For rabies to infect you, it must come in contact with the skin or be
ingested. Dogs and cats can ingest it by getting the saliva or blood
of a rabid animal in their mouths where it will be absorbed through
the mucous membranes. Humans are particularly at risk since we have so
many minute cuts in our skin, that if we touch our dog or cat after
he/she has met a rabid animal, we can become infected.

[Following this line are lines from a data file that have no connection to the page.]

# yybP-ykoY regulon

Organism: Escherichia coli str. K-12 substr. MG1655
Source: RegPrecise 3
Regulator type: RNA regulatory element
Size: 2 genes in 2 operons
Method: comparative genomics reconstruction; positions are relative to the first gene's start codon

Regulated operons:
Operon ykoY
  Element: TTACCTGCAAAGGGG... at -212 (score 67.8)
  ykoY (b3088): Membrane protein TerC, possibly involved in tellurium resistance
Operon COG1971
  Element: CGCCCTCATTTGGGG... at -230 (score 68.5)
  COG1971 (b1821): Putative membrane protein, COG1971

Regulator family: RF00080
Regulog: yybP-ykoY - Enterobacteriales
YOR142W-B (SGD:S000007352)
Organism: Saccharomyces cerevisiae S288C
Type: Gene Ontology causal activity model

Annotated activities:
- YOR142W-B has DNA-directed DNA polymerase activity [PMID 9582191]
- YOR142W-B has RNA binding [PMID 9582191]
- YOR142W-B has RNA nuclease activity [PMID 9582191]
- YOR142W-B has RNA-directed DNA polymerase activity [PMID 9582191]
- YOR142W-B acts in retrotransposition [PMID 9582191]
- YOR142W-B has peptidase activity [PMID 9582191]
- YOR142W-B has zinc ion binding [PMID 30358795]
Other statements:
- YOR142W-B (located in nucleus) [PMID 9448009]
- YOR142W-B (located in retrotransposon nucleocapsid) [PMID 9582191]
hexadecanamide + H2O = hexadecanoate + NH4(+)
Rhea reaction RHEA:62984

Participants:
- hexadecanamide: CHEBI:74475; formula C16H33NO, charge 0; SMILES CCCCCCCCCCCCCCCC(N)=O
- H2O [water]: CHEBI:15377; formula H2O, charge 0; SMILES O
- hexadecanoate: CHEBI:7896; formula C16H31O2, charge -1; SMILES CCCCCCCCCCCCCCCC(=O)[O-]
- NH4(+) [ammonium]: CHEBI:28938; formula H4N, charge 1; SMILES [NH4+]
Reaction SMILES (left to right): CCCCCCCCCCCCCCCC(N)=O.[H]O[H]>>CCCCCCCCCCCCCCCC(=O)[O-].[H][N+]([H])([H])[H]
Status: approved, chemically balanced.
Specific form of: a fatty acylamide + H2O = a fatty acid + NH4(+) (RHEA:63032)

Enzymes curated in Swiss-Prot (1 proteins, 1 organisms):
- Homo sapiens (Human): FAAH, Fatty-acid amide hydrolase 1 (O00519; physiological direction left-to-right; experimental; PMID:9122178)

Literature: PMID:11128635, PMID:9122178
T-box(Val) regulon
Streptococcus equi subsp. zooepidemicus MGCS10565, RegPrecise 3

Biological process: Amino acid metabolism
Effector: Val-tRNA
Regulator family: RF00230
Regulog: T-box(Val) - Streptococcaceae
Regulator type: RNA regulatory element
Size: 3 genes in 1 operons
Method: comparative genomics reconstruction; positions are relative to the first gene's start codon

Regulated operons:
- Sez_1484-SP_0567-valS. Element: AGCAAATTCAGAGGT... at -218 (score 41.9). Genes: Sez_1484: acetyltransferase, GNAT family; SP_0567 (Sez_1483): Shikimate kinase; valS (Sez_1482): Valyl-tRNA synthetase (EC 6.1.1.9).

Keep in mind that bites are the most common way for humans to contract
rabies from dogs, although other routes are possible. Some other
methods, such as urine spray from flying bats have been documented as
a means of transmitting rabies, but you are unlikely to encounter dogs
flying overhead.

Rabies cannot be detected by a blood test since it invades the neural
system. The only detection at this time is by examining the brain
after death for signs of the infection. The incubation time is 3-6
months, which is why the standard quarantine for animals in some
countries is 6 months.

Call the local health inspector, animal control officer, or police if
your dog or cat has tangled with another animal that you suspect might
be rabid. Dogs and cats which have been vaccinated against rabies
should wear a tag at all times when not in the house to prevent being
destroyed to check for rabies. Most veterinarians will recommend
another booster as soon as possible if the dog has been bit or is
suspected to have been bit. The sooner the better to help protect
against the virus before it has time to spread.

References

_Just Bats_, Brock Fenton, University of Toronto, 1983, page 140.